У нас вызывают улыбку суждения и поведение Лейстрейда, строящего модель преступления на основе одних лишь «очевидных» фактов. Но когда рассудок объявляет, что Земля плоская, а Солнце вращается вокруг Земли, потому что это очевидно каждому, кто, задрав голову, смотрит на небо, – здесь уже не до смеха. Любая иная точка зрения кажется рассудку кощунственной, и сколько тому исторических примеров, когда он предавал анафеме смельчаков, осмелившихся не верить глазам своим.

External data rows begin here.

9. glutamine synthetase (uaaGgla), EC 6.3.1.2
   ATP + Ammonium + Undecaprenyl-diphospho-N-acetylmuramoyl-(N-acetylglucosamine)-L-alanyl-gamma-D-glutamyl-L-lysyl-D-alanyl-D-alanine -> ADP + H+ + phosphate + Undecaprenyl-diphospho-N-acetylmuramoyl-(N-acetylglucosamine)-L-alanyl-D-isoglutaminyl-L-lysyl-D-alanyl-D-alanine  (cytosol)
   Genes: SINT_RS03265

10. phospho-N-acetylmuramoyl-pentapeptide-transferase (meso-2,6-diaminopimelate), EC 2.7.8.13
   Undecaprenyl phosphate + UDP-N-acetylmuramoyl-L-alanyl-D-glutamyl-meso-2,6-diaminopimeloyl-D-alanyl-D-alanine -> Undecaprenyl-diphospho-N-acetylmuramoyl-L-alanyl-D-glutamyl-meso-2,6-diaminopimeloyl-D-alanyl-D-alanine + UMP  (cytosol)
   Genes: SINT_RS10745

11. UDP-N-acetylglucosamine-N-acetylmuramyl-(pentapeptide)pyrophosphoryl-undecaprenol N-acetylglucosamine transferase, EC 2.4.1.227
   UDP-N-acetyl-alpha-D-glucosamine(2-) + Undecaprenyl-diphospho-N-acetylmuramoyl-L-alanyl-D-glutamyl-meso-2,6-diaminopimeloyl-D-alanyl-D-alanine -> H+ + Undecaprenyl-diphospho-N-acetylmuramoyl-(N-acetylglucosamine)-L-ala-D-glu-meso-2,6-diaminopimeloyl-D-ala-D-ala + UDP  (cytosol)
   Genes: SINT_RS02560

12. glutamine synthetase (uaagmda), EC 6.3.1.2
   ATP + Ammonium + Undecaprenyl-diphospho-N-acetylmuramoyl-(N-acetylglucosamine)-L-ala-D-glu-meso-2,6-diaminopimeloyl-D-ala-D-ala -> ADP + H+ + phosphate + Undecaprenyl-diphospho-N-acetylmuramoyl-(N-acetylglucosamine)-L-alanyl-D-glutaminyl-meso-2,6-diaminopimeloyl-D-alanyl-D-alanine  (cytosol)
   Genes: SINT_RS03265

13. Peptidoglycan subunit synthesis
   Peptidoglycan polymer (n-1 subunits) + H+ + Undecaprenyl-diphospho-N-acetylmuramoyl-(N-acetylglucosamine)-L-ala-D-glu-meso-2,6-diaminopimeloyl-D-ala-D-ala -> Peptidoglycan polymer (n subunits) + CO2 + Undecaprenyl diphosphate  (cytosol)
   Genes: SINT_RS02445 or SINT_RS04980

14. undecaprenyl-diphosphatase, EC 3.6.1.27
   H2O + Undecaprenyl diphosphate -> H+ + phosphate + Undecaprenyl phosphate  (cytosol)
   Genes: SINT_RS07750

15. Teichoic acid glucose substituted export
   Peptidoglycan polymer (n-1 subunits) + Prenol-45n teichoic acid-glucose substituted <-> glycerol teichoic acid (n=45), linked, glucose substituted + Undecaprenyl phosphate  (cytosol)
   Genes: (SINT_RS12215 or SINT_RS01600 or SINT_RS07985) and (SINT_RS01590 or SINT_RS12210 or SINT_RS07990)

16. Teichoic acid unsubstituted export
   Peptidoglycan polymer (n-1 subunits) + Prenol-45n teichoic acid <-> glycerol teichoic acid (n=45), linked, unsubstituted + Undecaprenyl phosphate  (cytosol)
   Genes: (SINT_RS01600 or SINT_RS12215 or SINT_RS07985) and (SINT_RS12210 or SINT_RS01590 or SINT_RS07990)

17. Polyglycerol-phosphate alpha-glucosyltransferase
   Prenol-45n teichoic acid + 45 UDPglucose <-> 45 H+ + Prenol-45n teichoic acid-glucose substituted + 45 UDP  (cytosol)
   Genes: SINT_RS02695 or SINT_RS15215 or SINT_RS15375

18. glucosamine-1-phosphate N-acetyltransferase, EC 2.3.1.157
   Acetyl-CoA + D-Glucosamine 1-phosphate -> N-Acetyl-D-glucosamine 1-phosphate + CoA + H+  (cytosol)
   Genes: SINT_RS12485 and SINT_RS12485

19. glutamine synthetase (uaaAgld), EC 6.3.1.2
   ATP + Ammonium + Undecaprenyl-diphospho-N-acetylmuramoyl-(N-acetylglucosamine)-L-alanyl-D-glutamyl-L-lysyl-D-alanyl-D-alanine -> ADP + H+ + phosphate + Undecaprenyl-diphospho-N-acetylmuramoyl-(N-acetylglucosamine)-L-alanyl-D-glutaminyl-L-lysyl-D-alanyl-D-alanine  (cytosol)
   Genes: SINT_RS03265

20. Hexadecanoyl(palmitoyl)-glycerol-3-phosphate O-acyltransferase
   Glycerol 3-phosphate + fa6coa,Iso-C16:0 CoA Isohexadecanoyl-CoA <-> 1-hexadecanoyl-sn-glycerol 3-phosphate + CoA  (cytosol)
   Genes: SINT_RS09650 and SINT_RS03060

21. isoheptadecanoyl-UDP-glucosyltransferase (monoglucosyl)
   1,2-Diisoheptadecanoyl-sn-glycerol + UDPglucose <-> H+ + Monoglucosyl-1,2 diisoheptadecanoylglycerol + UDP  (cytosol)
   Genes: SINT_RS00520

22. isoheptadecanoyl-UDP-glucosyltransferase (diglucosyl)
   Monoglucosyl-1,2 diisoheptadecanoylglycerol + UDPglucose <-> Diglucosyl-1,2 diisoheptadecanoylglycerol + H+ + UDP  (cytosol)
   Genes: SINT_RS00520

23. isoheptadecanoyl-lipoteichoic acid synthesis (n=24), linked, unsubstituted, EC 2.7.8.12
   24 CDPglycerol + Diglucosyl-1,2 diisoheptadecanoylglycerol <-> 24 CMP + 24 H+ + Isoheptadecanoyllipoteichoic acid (n=24), linked, unsubstituted  (cytosol)
   Genes: SINT_RS07690

24. Isoheptadecanoyl-lipoteichoic acid synthesis n=24 linked glucose substituted
   Isoheptadecanoyllipoteichoic acid (n=24), linked, unsubstituted + 24 UDPglucose <-> 24 H+ + Isoheptadecanoyllipoteichoic acid (n=24), linked, glucose substituted + 24 UDP  (cytosol)
   Genes: SINT_RS02695 or SINT_RS15215 or SINT_RS15375

25. Isoheptadecanoyl-lipoteichoic acid synthesis n=24 unlinked D-alanine substituted
   24 D-alanine + 24 ATP + Isoheptadecanoyllipoteichoic acid (n=24), linked, unsubstituted -> 24 AMP + 24 H2O + Isoheptadecanoyllipoteichoic acid (n=24), linked, D-alanine substituted + 24 Diphosphate  (cytosol)
   Genes: SINT_RS00485

26. isoheptadecanoyl-lipoteichoic acid synthesis (n=24), linked, N-acetylglucosamine substituted, EC 2.7.8.-
   Isoheptadecanoyllipoteichoic acid (n=24), linked, unsubstituted + 24 UDP-N-acetyl-alpha-D-glucosamine(2-) <-> 24 H+ + Isoheptadecanoyllipoteichoic acid (n=24), linked, N-acetyl-D-glucosamine + 24 UDP  (cytosol)
   Genes: SINT_RS07455

27. isopentadecanoyl-UDP-glucosyltransferase (monoglucosyl)
   1,2-Diisopentadecanoyl-sn-glycerol + UDPglucose <-> H+ + Monoglucosyl-1,2 diisopentadecanoylglycerol + UDP  (cytosol)
   Genes: SINT_RS00520

28. isopentadecanoyl-UDP-glucosyltransferase (diglucosyl)
   Monoglucosyl-1,2 diisopentadecanoylglycerol + UDPglucose <-> Diglucosyl-1,2 diisopentadecanoylglycerol + H+ + UDP  (cytosol)
   Genes: SINT_RS00520

29. isopentadecanoyl-lipoteichoic acid synthesis (n=24), linked, unsubstituted, EC 2.7.8.12
   24 CDPglycerol + Diglucosyl-1,2 diisopentadecanoylglycerol <-> 24 CMP + 24 H+ + Isopentadecanoyllipoteichoic acid (n=24), linked, unsubstituted  (cytosol)
   Genes: SINT_RS07690

30. Isopentadecanoyl-lipoteichoic acid synthesis n=24 linked glucose substituted
   Isopentadecanoyllipoteichoic acid (n=24), linked, unsubstituted + 24 UDPglucose <-> 24 H+ + Isopentadecanoyllipoteichoic acid (n=24), linked, glucose substituted + 24 UDP  (cytosol)
   Genes: SINT_RS02695 or SINT_RS15215 or SINT_RS15375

Там, где все окружающее воспринимается как ясное, очевидное, где суждения, основанные на собственных представлениях, есть единственная истина в последней инстанции, – там спесь, самоуверенность, пренебрежение к чужому мнению, самодовольство. И только тогда, когда истинное объяснение сути дела разрушает, как карточный домик, железную цепь умозаключений и доказательств, на миг проступает растерянность. Но лишь на миг, ибо такой ум тут же из обломков строит другую, теперь уже новую «правильную» цепь причин и следствий, такую же непреложную, как и первую. Так скорпион жалит самого себя, оказываясь в огненном кольце противоречия, не в силах найти нужный выход из ситуации. Но чтобы его найти, надо охватить всю ситуацию в целом, увидеть взаимопереходы причин и следствий, сущности и явления, связать их в единый узел. Рассудку это оказывается не под силу. И тогда ему на помощь приходит то человеческое мышление, которое философы назвали разумом.